恢复手部功能是四肢瘫痪患者的首要任务,然而,他们在诊所之外获得专业治疗的机会有限。在这里,我们提出了一种基于脑机接口(BCI)的手部治疗系统,该系统使用消费级脑电图(EEG)设备结合功能性电刺激(FES),并评估其在职业治疗师(OT)和脊髓损伤(SCI)患者及其家属中的可用性。
用户:8 名亚急性 SCI 患者(6 名男性,2 名女性,年龄 55.4±15.6 岁)及其照顾者(3 名男性,5 名女性,年龄 45.3±14.3 岁);4 名 OT(4 名女性,年龄 42.3±9.8 岁)。用户活动:研究人员培训 OT;OT 随后教导照顾者为 SCI 患者设置系统以进行手部治疗。手部治疗包括试图移动一只手,以降低 8-12 Hz 频段 EEG 感觉运动节律的功率,从而激活 FES,从而引起腕关节屈曲和伸展。技术:消费级可穿戴脑电图、多通道 FES、定制的 BCI 应用程序。
医院内的研究空间。评估:佩戴时间、BCI 准确性、BCI 和 FES 参数可重复性、问卷、焦点小组和访谈。

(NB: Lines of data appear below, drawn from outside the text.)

74. 11-methyl-3-oxo-dodecanoyl-ACPNADP+ oxidoreductase, EC 1.1.1.100
   11-methyl-3-oxo-dodecanoyl-ACP + H+ + NADPH <-> 11-methyl-3-hydroxy-dodecanoyl-ACP + NADP+  (cytosol)
   Genes: 469596.3.peg.2065 or 469596.3.peg.2343 or (469596.3.peg.2664 and 469596.3.peg.946)
   MetaNetX MNXR27671

75. 11-methyl-3-hydroxy-dodecanoyl-ACP hydro-lyase, EC 4.2.1.59
   11-methyl-3-hydroxy-dodecanoyl-ACP -> 11-methyl-trans-dodec-2-enoyl-ACP + H2O  (cytosol)
   Genes: 469596.3.peg.948
   MetaNetX MNXR27672

76. 3-hydroxyacyl-CoA ((R)-3-hydroxybutanoyl-CoA), EC 4.2.1.55
   (R)-3-hydroxybutanoyl-CoA(4-) <-> crotonoyl-CoA(4-) + H2O  (cytosol)
   MetaNetX MNXR154

77. 3-hydroxyacyl-CoA dehydratase (3-hydroxybutanoyl-CoA), EC 4.2.1.17
   (S)-3-hydroxybutanoyl-CoA(4-) <-> crotonoyl-CoA(4-) + H2O  (cytosol)
   MetaNetX MNXR1863

78. fatty-acid--CoA ligase (tetradecanoate)
   ATP + CoA + tetradecanoate (n-C14:0) <-> AMP + Diphosphate + Tetradecanoyl-CoA (n-C14:0CoA)  (cytosol)
   Genes: 469596.3.peg.1958
   MetaNetX MNXR99145

79. C160 Fatty Acid Activation, EC 6.2.1.3
   ATP + CoA + Hexadecanoate (n-C16:0) -> AMP + Palmitoyl-CoA (n-C16:0CoA) + Diphosphate  (cytosol)
   Genes: 469596.3.peg.1958

80. Fatty-Acid- Coenzyme A Ligase (Hexadecenoate)
   ATP + CoA + Hexadecenoate (n-C16:1) <-> AMP + Hexadecenoyl-CoA (n-C16:1CoA) + Diphosphate  (cytosol)
   Genes: 469596.3.peg.1958
   MetaNetX MNXR99156

81. C180 Fatty Acid Activation, EC 6.2.1.3
   ATP + CoA + octadecanoate (n-C18:0) -> AMP + Diphosphate + Stearoyl-CoA (n-C18:0CoA)  (cytosol)
   Genes: 469596.3.peg.1958

82. C181 Fatty Acid Activation, EC 6.2.1.3
   ATP + CoA + octadecenoate (n-C18:1) -> AMP + Octadecenoyl-CoA (n-C18:1CoA) + Diphosphate  (cytosol)
   Genes: 469596.3.peg.1958

83. fatty-acid--CoA ligase (ANTEISO15), EC 6.2.1.3
   ATP + CoA + Fatty acid (Anteiso-C15:0) <-> fa4coa,Anteiso-C15:0 CoA Anteisopentadecanoyl-CoA + AMP + Diphosphate  (cytosol)
   Genes: 469596.3.peg.1958
   MetaNetX MNXR27602

84. fatty-acid--CoA ligase (ANTEISO17), EC 6.2.1.3
   ATP + CoA + Fatty acid (Anteiso-C17:0) <-> fa12coa,Anteiso-C17:0 CoA Anteisoheptadecanoyl-CoA + AMP + Diphosphate  (cytosol)
   Genes: 469596.3.peg.1958
   MetaNetX MNXR27605

85. fatty-acid--CoA ligase (ISO14), EC 6.2.1.3
   ATP + CoA + Fatty acid (Iso-C14:0) <-> AMP + fa1coa,Iso-C14:0 CoA Isotetradecanoyl-CoA + Diphosphate  (cytosol)
   Genes: 469596.3.peg.1958
   MetaNetX MNXR27601

86. fatty-acid--CoA ligase (ISO15), EC 6.2.1.3
   ATP + CoA + Fatty acid (Iso-C15:0) <-> AMP + fa3coa,Iso-C15:0 CoA Isopentadecanoyl-CoA + Diphosphate  (cytosol)
   Genes: 469596.3.peg.1958
   MetaNetX MNXR27603

87. fatty-acid--CoA ligase (ISO16), EC 6.2.1.3
   ATP + CoA + Fatty acid (iso-C16:0) <-> AMP + fa6coa,Iso-C16:0 CoA Isohexadecanoyl-CoA + Diphosphate  (cytosol)
   Genes: 469596.3.peg.1958
   MetaNetX MNXR27604

88. fatty-acid--CoA ligase (ISO17), EC 6.2.1.3
   ATP + CoA + Fatty acid (Iso-C17:0) <-> AMP + fa11coa, Iso-C17:0 CoA Isoheptadecanoyl-CoA + Diphosphate  (cytosol)
   Genes: 469596.3.peg.1958
   MetaNetX MNXR27606

89. 3-hydroxyacyl-CoA dehydrogenase (acetoacetyl-CoA), EC 1.1.1.35
   Acetoacetyl-CoA + H+ + NADH <-> (S)-3-hydroxybutanoyl-CoA(4-) + NAD+  (cytosol)
   MetaNetX MNXR2899

90. beta-ketoacyl-ACP synthase, EC 2.3.1.41
   Acetyl-ACP + H+ + Malonyl-[acyl-carrier protein] -> acyl carrier protein + Acetoacetyl-ACP + CO2  (cytosol)
   Genes: 469596.3.peg.942 and 469596.3.peg.947
   MetaNetX MNXR83172

91. 3-oxoacyl-[acyl-carrier-protein] reductase (n-C4:0), EC 1.1.1.100
   Acetoacetyl-ACP + H+ + NADPH <-> (3R)-3-Hydroxyacyl-[acyl-carrier protein] + NADP+  (cytosol)
   Genes: 469596.3.peg.2065 or 469596.3.peg.2343 or (469596.3.peg.2664 and 469596.3.peg.946)
   MetaNetX MNXR74285

92. 3-hydroxyacyl-[acyl-carrier-protein] dehydratase (n-C4:0), EC 4.2.1.59
   (3R)-3-Hydroxyacyl-[acyl-carrier protein] -> But-2-enoyl-[acyl-carrier protein] + H2O  (cytosol)
   Genes: 469596.3.peg.948
   MetaNetX MNXR71008

Genes: 469596.3.peg.948, 469596.3.peg.2065, 469596.3.peg.2343, 469596.3.peg.2664, 469596.3.peg.946, 469596.3.peg.942, 469596.3.peg.947, 469596.3.peg.1958
Multi-process regulation > calcium-dependent signalling
Salvia bowleyana, MapMan bin assignment (PLAZA 5.0)

Identifier: 27.7
Parent terms: is a Multi-process regulation
Child terms with annotated genes: Multi-process regulation > calcium-dependent signalling > calcium sensor (CaM) (5); Multi-process regulation > calcium-dependent signalling > calcium sensor (CML) (60); Multi-process regulation > calcium-dependent signalling > SnRK2-interacting calcium sensor activities (5); Multi-process regulation > calcium-dependent signalling > calcium sensor and kinase (CPK) (16); Multi-process regulation > calcium-dependent signalling > calcium sensor and kinase (CCaMK) (1); Multi-process regulation > calcium-dependent signalling > CBL-CIPK calcium sensor and kinase complex (24)

Multi-process regulation > calcium-dependent signalling > calcium sensor (CaM) (5):
SalBow7G2748, SalBow1G0562, SalBow6G2600, SalBow1G3875, SalBow6G3277

Multi-process regulation > calcium-dependent signalling > calcium sensor (CML) (60):
- SalBow6G0766
- SalBow1G4998
- SalBow4G2200
- SalBow8G3918
- SalBow8G4731
- SalBow6G3991
- SalBow1G3065
- SalBow3G4565
- SalBow8G0333
- SalBow2G1572
- SalBow5G5413
- SalBow1G3513
- SalBow7G2561
- SalBow1G3875
- SalBow6G2600
- SalBow7G4752
- SalBow6G5225
- SalBow8G1291
- SalBow5G2947
- SalBow3G1393
- SalBow6G3572
- SalBow6G5063
- SalBow1G7946
- SalBow7G0036
- SalBow6G1140
- SalBow8G3587
- SalBow5G1733
- SalBow7G1515
- SalBow6G2298
- SalBow6G1686
- SalBow7G2748
- SalBow1G4185
- SalBow1G6434
- SalBow5G5503
- SalBow3G0213
- SalBow7G4318
- SalBow1G2517
- SalBow2G3292
- SalBow1G0562
- SalBow3G2755
- SalBow1G0017
- SalBow4G2877
- SalBow6G3277
- SalBow8G0029
- SalBow4G2666
- SalBow8G0043
- SalBow7G0899
- SalBow7G4407
- SalBow3G2120
- SalBow7G3636
- SalBow6G3908
- SalBow5G4919
- SalBow1G4949
- SalBow1G3475
- SalBow7G2810
- SalBow1G1632
- SalBow6G5114
- SalBow1G2228
- SalBow4G1771
- SalBow3G3880

Multi-process regulation > calcium-dependent signalling > SnRK2-interacting calcium sensor activities (5):
SalBow4G1195, SalBow4G2420, SalBow5G4956, SalBow6G6339, SalBow8G2129

Multi-process regulation > calcium-dependent signalling > calcium sensor and kinase (CPK) (16):
SalBow5G2765, SalBow6G2409, SalBow6G5063, SalBow5G5413, SalBow7G3636, SalBow1G1525, SalBow7G0036, SalBow7G4407, SalBow6G3908, SalBow8G0333, SalBow1G6434, SalBow5G2947, SalBow5G3162, SalBow1G2228, SalBow6G5651, SalBow3G4565

Multi-process regulation > calcium-dependent signalling > calcium sensor and kinase (CCaMK) (1):
SalBow6G6738

Multi-process regulation > calcium-dependent signalling > CBL-CIPK calcium sensor and kinase complex (24):
SalBow1G1064, SalBow1G2115, SalBow1G2473, SalBow1G3846, SalBow1G6139, SalBow2G0034, SalBow2G1234, SalBow2G3483, SalBow2G3544, SalBow3G1894, SalBow4G0915, SalBow4G3107, SalBow5G0891, SalBow5G2687, SalBow5G4316, SalBow5G5055, SalBow7G1949, SalBow7G2946, SalBow7G4544, SalBow8G1728, SalBow8G1938, SalBow8G2910, SalBow8G4052, SalBow8G4595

有效性:BCI 准确率为 70-90%。效率:中位数佩戴时间从初始会话的 40.5 分钟减少到最后一次训练会话的 27 分钟(N=7),在最后一次自我管理的会话中减少到 14 分钟(N=3)。BCI 和 FES 参数在会话之间保持稳定。满意度:SCI 患者和照顾者对系统的平均满意度为 3.68±0.81(最高 5),采用 QUEST 问卷进行测量。实施 BCI-FES 技术的主要促进因素是“看到手在动”、“为所爱的人做一些有用的事情”、良好的计算机素养(SCI 患者和照顾者)、“积极参与治疗”(OT),而主要障碍是设置的技术复杂性(所有组)和“缺乏临床证据”(OT)。
BCI-FES 有可能成为 SCI 或中风患者在家中进行手部治疗的方法,前提是易于使用并提供支持。从研究人员到治疗师再到用户和照顾者,都可以转移操作 BCI 的知识。